→ HOW TO COMPLETE THIS TASK
Give again, unaltered, the lines of the listing below that run from the line having "- GDNF (glial" through the line having "- SHH (sonic".

→ EXTRACTED MATERIAL

++++++++

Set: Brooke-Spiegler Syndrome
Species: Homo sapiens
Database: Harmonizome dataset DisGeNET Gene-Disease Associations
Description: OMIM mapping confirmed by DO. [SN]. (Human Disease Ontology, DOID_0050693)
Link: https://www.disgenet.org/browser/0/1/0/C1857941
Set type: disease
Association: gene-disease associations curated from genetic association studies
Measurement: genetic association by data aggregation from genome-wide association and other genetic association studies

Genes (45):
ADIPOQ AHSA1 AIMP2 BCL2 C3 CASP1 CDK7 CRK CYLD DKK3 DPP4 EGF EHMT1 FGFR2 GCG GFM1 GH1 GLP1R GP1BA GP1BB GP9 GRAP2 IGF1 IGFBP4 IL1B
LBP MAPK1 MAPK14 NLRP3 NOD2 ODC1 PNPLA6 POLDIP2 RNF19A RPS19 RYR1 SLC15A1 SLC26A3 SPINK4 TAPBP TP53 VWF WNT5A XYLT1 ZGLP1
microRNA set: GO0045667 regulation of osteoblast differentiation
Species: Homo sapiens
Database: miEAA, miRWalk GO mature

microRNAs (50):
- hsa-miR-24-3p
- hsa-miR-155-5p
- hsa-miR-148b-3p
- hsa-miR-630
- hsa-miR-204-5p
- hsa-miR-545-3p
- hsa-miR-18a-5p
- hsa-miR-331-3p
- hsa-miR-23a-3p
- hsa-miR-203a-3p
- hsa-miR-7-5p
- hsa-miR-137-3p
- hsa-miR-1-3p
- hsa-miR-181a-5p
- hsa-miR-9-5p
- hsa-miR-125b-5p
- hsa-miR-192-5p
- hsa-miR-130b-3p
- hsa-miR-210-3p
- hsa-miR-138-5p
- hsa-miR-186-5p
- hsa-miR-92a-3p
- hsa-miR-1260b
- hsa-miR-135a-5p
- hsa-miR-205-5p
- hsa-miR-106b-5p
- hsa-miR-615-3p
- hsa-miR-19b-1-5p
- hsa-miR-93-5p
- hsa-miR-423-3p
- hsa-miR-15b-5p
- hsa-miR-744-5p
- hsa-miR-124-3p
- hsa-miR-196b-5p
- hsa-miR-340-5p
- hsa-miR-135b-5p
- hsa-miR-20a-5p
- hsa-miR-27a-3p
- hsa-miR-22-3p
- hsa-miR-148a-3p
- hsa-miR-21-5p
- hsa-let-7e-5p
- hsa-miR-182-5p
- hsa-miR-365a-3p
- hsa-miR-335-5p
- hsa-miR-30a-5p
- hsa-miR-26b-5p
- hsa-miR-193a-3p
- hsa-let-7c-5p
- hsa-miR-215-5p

++++++++

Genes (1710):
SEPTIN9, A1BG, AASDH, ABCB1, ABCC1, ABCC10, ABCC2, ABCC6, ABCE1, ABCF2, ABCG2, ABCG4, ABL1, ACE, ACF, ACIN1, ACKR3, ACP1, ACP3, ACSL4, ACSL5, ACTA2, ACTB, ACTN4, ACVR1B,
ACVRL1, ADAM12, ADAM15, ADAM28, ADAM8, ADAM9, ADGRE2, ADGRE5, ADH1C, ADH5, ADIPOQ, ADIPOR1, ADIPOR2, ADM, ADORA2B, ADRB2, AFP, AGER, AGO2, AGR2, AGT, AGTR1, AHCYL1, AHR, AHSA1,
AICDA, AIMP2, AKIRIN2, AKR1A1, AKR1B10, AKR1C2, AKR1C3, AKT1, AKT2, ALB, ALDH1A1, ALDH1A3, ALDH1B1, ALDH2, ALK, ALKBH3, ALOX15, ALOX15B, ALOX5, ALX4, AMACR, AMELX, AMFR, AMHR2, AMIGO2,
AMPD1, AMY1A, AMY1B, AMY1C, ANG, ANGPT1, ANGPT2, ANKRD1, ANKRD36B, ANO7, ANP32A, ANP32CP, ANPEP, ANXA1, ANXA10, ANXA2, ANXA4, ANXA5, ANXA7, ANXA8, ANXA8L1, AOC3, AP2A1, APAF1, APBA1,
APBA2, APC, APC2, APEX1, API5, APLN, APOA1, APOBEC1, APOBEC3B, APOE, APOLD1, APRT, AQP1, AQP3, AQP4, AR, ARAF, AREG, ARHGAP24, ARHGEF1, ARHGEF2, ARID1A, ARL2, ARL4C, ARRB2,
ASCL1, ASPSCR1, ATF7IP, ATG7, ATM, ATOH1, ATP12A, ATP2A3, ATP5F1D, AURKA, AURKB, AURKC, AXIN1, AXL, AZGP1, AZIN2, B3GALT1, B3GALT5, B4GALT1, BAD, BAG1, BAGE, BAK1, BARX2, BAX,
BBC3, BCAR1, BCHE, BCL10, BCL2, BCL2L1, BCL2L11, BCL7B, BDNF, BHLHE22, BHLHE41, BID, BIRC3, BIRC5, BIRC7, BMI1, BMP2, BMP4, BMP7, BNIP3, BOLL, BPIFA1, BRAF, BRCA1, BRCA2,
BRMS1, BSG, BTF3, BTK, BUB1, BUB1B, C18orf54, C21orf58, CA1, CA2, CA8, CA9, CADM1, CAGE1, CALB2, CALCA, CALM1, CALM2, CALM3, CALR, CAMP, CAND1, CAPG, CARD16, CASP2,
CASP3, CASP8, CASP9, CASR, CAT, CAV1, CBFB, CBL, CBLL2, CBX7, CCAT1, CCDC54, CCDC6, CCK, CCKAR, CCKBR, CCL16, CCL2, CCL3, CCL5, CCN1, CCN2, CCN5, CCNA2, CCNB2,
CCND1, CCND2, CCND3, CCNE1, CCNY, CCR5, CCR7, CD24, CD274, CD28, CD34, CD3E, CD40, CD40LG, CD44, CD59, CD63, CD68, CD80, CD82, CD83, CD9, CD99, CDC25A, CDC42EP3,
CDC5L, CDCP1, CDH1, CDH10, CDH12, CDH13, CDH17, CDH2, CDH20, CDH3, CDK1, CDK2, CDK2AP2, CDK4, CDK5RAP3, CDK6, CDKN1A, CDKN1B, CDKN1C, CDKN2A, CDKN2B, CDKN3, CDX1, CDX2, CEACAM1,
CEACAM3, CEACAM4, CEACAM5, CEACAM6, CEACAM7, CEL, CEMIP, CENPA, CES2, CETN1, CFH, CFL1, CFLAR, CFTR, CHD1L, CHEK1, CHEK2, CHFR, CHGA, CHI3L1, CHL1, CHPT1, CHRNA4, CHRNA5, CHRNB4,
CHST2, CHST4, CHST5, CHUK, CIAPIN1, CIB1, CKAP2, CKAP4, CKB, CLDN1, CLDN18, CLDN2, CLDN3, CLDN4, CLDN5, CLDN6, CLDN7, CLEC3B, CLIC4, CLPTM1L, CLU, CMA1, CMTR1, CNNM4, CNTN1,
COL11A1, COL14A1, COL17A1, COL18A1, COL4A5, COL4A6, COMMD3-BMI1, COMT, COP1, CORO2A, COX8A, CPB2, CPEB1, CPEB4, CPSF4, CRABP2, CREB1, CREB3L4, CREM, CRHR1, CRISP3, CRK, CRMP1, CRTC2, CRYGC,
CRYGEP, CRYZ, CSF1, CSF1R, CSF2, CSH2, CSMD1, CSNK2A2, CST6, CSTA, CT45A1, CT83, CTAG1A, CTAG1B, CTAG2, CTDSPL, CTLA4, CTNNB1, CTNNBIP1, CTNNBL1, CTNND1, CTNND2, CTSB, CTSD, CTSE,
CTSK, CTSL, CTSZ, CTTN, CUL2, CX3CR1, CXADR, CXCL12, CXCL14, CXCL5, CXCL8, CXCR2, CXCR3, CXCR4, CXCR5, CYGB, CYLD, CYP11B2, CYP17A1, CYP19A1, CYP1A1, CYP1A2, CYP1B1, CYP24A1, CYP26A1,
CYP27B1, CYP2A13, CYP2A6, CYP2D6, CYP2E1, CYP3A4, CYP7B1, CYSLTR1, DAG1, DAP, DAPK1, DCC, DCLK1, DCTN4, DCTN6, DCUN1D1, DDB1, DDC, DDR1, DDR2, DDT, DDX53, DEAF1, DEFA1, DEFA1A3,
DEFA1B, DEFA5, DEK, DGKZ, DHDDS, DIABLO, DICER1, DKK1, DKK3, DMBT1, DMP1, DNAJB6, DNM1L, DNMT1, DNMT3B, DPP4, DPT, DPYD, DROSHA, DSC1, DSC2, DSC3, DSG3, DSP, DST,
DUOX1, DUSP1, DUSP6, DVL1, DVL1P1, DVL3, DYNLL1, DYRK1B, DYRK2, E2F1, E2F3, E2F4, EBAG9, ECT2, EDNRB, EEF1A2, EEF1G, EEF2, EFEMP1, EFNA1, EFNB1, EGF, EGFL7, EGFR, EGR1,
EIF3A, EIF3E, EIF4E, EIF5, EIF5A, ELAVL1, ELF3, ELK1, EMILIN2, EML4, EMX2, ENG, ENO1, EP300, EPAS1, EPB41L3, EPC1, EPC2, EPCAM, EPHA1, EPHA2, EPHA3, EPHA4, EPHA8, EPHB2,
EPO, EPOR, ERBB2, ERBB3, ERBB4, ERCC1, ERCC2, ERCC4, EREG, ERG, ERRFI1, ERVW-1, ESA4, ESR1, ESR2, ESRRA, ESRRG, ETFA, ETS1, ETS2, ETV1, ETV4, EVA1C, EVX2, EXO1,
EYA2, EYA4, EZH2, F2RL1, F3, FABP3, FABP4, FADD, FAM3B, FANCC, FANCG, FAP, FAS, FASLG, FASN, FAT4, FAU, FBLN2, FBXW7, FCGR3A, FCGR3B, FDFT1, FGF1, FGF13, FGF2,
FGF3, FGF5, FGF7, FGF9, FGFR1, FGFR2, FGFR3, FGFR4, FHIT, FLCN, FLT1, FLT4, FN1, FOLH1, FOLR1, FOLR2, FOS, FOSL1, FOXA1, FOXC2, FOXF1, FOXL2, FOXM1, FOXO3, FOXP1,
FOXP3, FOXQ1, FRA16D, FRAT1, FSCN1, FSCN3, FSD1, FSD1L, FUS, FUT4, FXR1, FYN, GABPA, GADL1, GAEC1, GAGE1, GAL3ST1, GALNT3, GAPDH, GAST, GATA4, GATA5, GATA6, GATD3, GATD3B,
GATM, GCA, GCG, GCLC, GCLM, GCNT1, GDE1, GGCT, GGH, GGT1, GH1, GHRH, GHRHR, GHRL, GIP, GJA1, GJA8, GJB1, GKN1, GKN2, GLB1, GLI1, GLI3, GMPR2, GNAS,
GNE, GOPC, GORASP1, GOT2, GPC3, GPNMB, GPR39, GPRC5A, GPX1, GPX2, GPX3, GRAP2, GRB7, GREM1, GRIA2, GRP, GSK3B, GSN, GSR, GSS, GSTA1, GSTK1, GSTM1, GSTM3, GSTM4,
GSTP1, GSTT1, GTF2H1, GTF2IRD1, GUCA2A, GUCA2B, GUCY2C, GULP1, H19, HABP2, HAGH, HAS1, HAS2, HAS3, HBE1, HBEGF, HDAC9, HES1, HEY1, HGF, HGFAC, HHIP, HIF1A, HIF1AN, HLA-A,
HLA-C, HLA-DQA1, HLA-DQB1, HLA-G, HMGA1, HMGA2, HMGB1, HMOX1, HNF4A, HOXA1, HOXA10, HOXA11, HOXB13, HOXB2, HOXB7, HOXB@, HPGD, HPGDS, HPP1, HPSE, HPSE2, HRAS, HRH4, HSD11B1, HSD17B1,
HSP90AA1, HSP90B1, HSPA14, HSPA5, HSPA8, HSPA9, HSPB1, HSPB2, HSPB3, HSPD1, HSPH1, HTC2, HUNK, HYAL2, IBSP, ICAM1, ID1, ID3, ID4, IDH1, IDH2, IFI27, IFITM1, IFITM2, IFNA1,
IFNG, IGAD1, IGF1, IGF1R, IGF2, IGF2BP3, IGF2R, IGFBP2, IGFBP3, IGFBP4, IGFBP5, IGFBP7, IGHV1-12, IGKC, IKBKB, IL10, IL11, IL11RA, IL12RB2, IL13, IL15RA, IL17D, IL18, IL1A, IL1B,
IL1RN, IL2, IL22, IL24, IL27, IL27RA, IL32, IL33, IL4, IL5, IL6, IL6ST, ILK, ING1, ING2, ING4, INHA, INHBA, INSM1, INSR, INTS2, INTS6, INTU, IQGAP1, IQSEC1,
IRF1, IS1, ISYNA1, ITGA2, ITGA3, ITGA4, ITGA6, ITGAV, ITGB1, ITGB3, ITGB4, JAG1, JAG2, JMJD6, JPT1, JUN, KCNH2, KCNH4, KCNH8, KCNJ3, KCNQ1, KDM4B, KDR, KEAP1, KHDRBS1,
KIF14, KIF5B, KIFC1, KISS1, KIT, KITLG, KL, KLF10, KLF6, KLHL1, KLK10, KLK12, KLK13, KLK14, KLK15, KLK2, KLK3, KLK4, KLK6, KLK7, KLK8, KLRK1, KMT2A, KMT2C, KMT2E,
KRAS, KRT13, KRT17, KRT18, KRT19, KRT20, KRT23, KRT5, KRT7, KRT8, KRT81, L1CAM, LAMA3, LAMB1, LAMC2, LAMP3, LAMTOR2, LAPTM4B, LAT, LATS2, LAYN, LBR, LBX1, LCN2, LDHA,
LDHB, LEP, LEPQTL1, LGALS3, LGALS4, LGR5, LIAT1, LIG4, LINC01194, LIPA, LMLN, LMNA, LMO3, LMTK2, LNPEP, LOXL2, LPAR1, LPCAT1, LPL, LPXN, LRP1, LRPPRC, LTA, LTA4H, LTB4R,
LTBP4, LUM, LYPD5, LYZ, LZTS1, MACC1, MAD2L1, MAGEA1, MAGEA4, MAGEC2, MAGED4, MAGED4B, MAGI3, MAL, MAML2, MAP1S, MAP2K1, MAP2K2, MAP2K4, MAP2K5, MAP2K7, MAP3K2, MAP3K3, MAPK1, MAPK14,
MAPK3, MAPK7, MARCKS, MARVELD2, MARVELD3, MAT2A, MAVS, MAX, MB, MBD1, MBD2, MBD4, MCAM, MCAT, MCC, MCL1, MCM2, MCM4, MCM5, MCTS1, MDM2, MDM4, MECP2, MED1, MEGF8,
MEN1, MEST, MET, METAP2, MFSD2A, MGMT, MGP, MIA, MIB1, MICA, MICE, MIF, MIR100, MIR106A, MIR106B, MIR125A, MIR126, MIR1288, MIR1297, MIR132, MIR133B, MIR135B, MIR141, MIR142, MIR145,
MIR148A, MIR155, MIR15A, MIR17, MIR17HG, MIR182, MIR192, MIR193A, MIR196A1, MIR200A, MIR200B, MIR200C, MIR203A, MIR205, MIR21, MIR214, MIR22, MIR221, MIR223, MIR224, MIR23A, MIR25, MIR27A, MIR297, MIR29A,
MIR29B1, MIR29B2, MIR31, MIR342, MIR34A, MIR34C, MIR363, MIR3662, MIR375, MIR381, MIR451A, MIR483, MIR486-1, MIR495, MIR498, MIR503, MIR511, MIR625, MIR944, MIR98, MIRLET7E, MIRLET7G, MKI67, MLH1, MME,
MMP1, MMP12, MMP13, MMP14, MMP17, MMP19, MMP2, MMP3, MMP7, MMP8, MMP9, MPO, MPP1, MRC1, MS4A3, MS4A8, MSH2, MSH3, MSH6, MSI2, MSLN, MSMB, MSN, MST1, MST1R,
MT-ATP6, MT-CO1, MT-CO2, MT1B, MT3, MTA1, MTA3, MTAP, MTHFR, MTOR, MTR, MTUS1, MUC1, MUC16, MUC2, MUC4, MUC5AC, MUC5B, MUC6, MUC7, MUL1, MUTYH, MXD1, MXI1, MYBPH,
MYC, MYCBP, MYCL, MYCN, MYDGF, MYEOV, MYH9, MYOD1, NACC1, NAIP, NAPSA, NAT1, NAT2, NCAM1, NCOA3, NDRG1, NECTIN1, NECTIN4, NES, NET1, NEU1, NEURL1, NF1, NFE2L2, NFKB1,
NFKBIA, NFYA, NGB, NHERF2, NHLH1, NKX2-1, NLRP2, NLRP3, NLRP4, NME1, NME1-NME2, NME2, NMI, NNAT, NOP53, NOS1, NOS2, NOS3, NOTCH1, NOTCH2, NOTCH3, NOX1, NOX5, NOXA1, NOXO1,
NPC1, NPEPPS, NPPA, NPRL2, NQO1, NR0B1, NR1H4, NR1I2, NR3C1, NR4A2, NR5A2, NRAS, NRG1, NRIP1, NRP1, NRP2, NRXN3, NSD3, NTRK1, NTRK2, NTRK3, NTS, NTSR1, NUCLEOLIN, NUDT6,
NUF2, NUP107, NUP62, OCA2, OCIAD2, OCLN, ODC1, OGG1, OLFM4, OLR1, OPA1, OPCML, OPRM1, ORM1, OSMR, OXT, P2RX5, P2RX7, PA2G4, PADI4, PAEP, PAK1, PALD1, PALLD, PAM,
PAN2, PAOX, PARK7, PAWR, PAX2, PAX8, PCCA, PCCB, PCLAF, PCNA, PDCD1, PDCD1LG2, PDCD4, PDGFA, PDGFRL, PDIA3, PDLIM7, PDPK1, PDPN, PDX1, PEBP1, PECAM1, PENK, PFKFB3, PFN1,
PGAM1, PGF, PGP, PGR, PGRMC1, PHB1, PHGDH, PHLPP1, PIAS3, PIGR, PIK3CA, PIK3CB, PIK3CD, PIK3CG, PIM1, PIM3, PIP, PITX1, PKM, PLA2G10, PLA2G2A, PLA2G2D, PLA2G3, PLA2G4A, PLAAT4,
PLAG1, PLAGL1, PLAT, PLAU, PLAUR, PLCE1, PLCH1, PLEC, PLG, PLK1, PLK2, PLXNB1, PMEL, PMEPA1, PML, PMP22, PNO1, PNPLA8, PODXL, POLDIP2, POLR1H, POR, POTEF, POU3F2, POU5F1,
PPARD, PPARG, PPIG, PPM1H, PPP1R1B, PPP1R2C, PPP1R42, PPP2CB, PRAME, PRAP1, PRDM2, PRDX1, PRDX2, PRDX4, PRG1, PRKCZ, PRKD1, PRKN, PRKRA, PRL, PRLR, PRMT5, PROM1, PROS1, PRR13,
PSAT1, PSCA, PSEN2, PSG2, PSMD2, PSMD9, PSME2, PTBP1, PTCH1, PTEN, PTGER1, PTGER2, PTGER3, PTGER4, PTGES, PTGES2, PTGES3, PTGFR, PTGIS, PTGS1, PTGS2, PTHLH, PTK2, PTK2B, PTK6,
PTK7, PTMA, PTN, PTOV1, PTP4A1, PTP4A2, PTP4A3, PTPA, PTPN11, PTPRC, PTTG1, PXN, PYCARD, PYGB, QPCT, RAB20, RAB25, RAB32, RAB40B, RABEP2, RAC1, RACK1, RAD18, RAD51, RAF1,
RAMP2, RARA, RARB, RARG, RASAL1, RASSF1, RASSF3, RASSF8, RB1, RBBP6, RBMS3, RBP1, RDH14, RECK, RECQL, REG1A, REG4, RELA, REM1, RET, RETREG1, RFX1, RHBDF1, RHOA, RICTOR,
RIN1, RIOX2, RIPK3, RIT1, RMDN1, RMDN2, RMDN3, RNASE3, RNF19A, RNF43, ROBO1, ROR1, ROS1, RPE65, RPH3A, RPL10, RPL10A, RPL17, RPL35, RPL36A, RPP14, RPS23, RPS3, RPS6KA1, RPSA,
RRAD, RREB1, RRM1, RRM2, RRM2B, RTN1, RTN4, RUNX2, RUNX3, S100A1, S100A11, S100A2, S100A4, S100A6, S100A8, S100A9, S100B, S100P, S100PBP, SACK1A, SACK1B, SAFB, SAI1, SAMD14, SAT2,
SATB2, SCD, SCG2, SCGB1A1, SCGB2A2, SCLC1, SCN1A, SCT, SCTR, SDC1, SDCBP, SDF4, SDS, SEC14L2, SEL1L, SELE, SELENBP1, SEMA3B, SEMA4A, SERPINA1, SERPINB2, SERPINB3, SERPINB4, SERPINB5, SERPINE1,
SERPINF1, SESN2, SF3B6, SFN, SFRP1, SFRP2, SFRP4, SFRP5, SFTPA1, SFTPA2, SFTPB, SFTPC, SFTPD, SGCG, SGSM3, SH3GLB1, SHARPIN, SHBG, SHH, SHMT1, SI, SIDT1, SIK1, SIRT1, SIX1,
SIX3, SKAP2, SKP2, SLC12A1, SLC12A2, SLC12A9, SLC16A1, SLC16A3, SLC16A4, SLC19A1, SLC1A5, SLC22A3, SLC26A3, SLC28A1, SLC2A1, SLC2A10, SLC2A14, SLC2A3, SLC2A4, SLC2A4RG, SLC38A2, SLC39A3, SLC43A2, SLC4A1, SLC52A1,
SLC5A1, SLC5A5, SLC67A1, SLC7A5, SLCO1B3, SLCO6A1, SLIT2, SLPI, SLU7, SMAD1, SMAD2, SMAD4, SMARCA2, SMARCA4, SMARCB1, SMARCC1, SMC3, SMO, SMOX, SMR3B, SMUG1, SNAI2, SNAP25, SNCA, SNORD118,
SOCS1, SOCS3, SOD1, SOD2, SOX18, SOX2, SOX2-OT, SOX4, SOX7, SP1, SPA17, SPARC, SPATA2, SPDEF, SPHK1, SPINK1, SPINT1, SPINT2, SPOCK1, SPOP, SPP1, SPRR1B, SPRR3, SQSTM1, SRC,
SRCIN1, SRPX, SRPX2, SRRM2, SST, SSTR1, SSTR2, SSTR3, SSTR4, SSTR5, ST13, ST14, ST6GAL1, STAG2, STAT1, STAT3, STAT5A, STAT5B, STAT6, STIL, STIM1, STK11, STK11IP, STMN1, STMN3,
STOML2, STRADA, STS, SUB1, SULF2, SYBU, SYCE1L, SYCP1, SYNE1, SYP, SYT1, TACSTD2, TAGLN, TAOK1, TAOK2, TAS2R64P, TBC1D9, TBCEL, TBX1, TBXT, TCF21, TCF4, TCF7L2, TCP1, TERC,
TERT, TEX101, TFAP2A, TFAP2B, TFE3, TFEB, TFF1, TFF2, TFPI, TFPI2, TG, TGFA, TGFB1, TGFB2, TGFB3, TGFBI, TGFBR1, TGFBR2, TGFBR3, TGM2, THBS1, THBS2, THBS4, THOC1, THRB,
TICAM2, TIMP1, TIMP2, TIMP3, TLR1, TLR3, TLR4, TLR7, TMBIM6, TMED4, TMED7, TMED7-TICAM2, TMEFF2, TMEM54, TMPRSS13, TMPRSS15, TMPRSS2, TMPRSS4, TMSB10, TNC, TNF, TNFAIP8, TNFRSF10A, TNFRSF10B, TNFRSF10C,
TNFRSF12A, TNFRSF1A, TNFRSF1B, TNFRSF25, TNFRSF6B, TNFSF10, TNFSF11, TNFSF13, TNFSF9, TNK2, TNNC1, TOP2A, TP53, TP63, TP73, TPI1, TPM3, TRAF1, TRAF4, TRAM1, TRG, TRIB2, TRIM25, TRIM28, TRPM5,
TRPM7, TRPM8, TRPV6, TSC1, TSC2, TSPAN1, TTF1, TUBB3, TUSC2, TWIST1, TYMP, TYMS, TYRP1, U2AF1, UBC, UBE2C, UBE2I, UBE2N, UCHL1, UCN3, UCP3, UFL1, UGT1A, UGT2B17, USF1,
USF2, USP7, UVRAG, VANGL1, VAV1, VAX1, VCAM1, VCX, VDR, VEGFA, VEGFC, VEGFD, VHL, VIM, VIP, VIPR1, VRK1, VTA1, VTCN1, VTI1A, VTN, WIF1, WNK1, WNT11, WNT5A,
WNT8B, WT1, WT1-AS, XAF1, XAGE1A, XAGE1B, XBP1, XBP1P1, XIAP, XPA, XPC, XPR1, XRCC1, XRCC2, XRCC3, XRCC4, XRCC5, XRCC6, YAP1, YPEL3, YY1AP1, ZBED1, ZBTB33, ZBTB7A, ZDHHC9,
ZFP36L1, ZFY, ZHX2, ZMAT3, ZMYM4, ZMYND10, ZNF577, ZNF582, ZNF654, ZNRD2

++++++++

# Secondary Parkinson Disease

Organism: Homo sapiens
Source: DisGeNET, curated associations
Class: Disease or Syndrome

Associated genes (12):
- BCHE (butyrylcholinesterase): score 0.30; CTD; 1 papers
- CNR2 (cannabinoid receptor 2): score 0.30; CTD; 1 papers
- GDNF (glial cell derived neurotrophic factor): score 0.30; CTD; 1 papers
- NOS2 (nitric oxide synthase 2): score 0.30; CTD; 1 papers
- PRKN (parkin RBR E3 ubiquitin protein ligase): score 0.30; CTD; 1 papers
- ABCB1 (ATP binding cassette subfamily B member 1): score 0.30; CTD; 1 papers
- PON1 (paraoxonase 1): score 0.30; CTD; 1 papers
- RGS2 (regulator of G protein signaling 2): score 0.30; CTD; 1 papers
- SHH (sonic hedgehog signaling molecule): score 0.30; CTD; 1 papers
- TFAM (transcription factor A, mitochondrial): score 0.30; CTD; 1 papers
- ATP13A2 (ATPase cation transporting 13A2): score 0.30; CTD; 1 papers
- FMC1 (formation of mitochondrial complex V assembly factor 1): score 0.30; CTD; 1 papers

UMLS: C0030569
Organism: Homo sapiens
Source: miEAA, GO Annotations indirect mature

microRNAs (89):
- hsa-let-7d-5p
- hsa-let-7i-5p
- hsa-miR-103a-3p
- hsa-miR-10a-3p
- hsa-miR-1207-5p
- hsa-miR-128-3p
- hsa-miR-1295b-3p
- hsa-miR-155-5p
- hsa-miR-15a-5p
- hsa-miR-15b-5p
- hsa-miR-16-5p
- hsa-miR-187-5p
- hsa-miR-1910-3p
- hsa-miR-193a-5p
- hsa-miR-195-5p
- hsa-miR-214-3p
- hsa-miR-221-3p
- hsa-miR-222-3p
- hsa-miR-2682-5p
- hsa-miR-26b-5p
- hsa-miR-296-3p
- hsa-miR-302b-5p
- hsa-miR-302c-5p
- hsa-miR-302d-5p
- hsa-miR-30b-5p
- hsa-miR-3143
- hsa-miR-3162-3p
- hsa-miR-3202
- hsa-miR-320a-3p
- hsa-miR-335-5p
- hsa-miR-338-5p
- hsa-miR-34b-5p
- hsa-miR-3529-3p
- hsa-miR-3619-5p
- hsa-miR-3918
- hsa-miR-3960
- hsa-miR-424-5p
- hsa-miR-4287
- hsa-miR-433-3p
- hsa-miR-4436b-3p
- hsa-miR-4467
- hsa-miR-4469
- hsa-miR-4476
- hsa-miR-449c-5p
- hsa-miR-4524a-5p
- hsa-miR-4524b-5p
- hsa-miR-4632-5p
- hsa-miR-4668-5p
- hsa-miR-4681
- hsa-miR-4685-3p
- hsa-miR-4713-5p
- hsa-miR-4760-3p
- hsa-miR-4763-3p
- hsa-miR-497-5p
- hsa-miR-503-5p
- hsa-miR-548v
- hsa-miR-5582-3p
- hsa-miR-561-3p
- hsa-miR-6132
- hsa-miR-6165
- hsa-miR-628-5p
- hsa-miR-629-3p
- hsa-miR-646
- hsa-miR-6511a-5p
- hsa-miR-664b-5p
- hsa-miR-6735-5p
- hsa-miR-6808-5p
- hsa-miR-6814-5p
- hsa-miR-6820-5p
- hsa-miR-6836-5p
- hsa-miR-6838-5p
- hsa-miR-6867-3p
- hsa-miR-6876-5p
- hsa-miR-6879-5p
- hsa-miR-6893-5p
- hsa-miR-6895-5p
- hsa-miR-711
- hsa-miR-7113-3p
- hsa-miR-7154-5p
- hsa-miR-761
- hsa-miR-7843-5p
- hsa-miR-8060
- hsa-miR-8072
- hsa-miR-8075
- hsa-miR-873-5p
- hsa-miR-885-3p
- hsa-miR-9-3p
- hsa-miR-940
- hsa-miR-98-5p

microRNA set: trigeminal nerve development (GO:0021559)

++++++++

→ SOLUTION FOR THIS PROBLEM
- GDNF (glial cell derived neurotrophic factor): score 0.30; CTD; 1 papers
- NOS2 (nitric oxide synthase 2): score 0.30; CTD; 1 papers
- PRKN (parkin RBR E3 ubiquitin protein ligase): score 0.30; CTD; 1 papers
- ABCB1 (ATP binding cassette subfamily B member 1): score 0.30; CTD; 1 papers
- PON1 (paraoxonase 1): score 0.30; CTD; 1 papers
- RGS2 (regulator of G protein signaling 2): score 0.30; CTD; 1 papers
- SHH (sonic hedgehog signaling molecule): score 0.30; CTD; 1 papers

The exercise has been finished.